TASK INSTRUCTIONS
Transcribe exactly the portion of the listing below that runs from the line containing "- ANGPTL3 (angiopoietin" through its last line.

WORKING DATA

○ ○ ○

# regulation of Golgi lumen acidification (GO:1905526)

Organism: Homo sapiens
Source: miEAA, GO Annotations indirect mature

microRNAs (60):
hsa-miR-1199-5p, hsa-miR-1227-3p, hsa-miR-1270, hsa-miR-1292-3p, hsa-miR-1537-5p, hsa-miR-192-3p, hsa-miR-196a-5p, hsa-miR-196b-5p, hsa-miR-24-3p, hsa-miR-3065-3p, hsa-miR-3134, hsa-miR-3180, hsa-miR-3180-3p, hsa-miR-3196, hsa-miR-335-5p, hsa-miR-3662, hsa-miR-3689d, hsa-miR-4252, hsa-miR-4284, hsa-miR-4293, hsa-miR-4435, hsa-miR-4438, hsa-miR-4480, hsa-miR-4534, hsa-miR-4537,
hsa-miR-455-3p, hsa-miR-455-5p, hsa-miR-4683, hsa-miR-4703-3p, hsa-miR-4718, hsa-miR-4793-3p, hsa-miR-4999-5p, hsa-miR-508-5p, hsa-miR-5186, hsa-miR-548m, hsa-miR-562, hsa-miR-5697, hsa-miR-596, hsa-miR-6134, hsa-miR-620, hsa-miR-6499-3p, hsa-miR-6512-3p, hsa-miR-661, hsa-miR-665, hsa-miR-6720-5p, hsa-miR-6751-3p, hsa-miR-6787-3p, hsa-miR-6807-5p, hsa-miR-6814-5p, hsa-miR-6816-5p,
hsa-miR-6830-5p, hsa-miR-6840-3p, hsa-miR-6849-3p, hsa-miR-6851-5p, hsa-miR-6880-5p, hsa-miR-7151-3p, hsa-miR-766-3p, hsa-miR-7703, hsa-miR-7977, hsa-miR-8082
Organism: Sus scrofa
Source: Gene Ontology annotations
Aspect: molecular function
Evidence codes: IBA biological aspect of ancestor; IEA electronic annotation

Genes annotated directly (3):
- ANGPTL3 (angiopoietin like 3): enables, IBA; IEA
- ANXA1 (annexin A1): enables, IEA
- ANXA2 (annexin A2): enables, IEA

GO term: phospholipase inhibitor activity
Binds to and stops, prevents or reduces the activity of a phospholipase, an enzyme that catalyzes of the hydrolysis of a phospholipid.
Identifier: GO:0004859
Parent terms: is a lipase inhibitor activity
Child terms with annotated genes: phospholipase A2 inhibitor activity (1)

○ ○ ○

ANSWER AREA
- ANGPTL3 (angiopoietin like 3): enables, IBA; IEA
- ANXA1 (annexin A1): enables, IEA
- ANXA2 (annexin A2): enables, IEA

GO term: phospholipase inhibitor activity
Binds to and stops, prevents or reduces the activity of a phospholipase, an enzyme that catalyzes of the hydrolysis of a phospholipid.
Identifier: GO:0004859
Parent terms: is a lipase inhibitor activity
Child terms with annotated genes: phospholipase A2 inhibitor activity (1)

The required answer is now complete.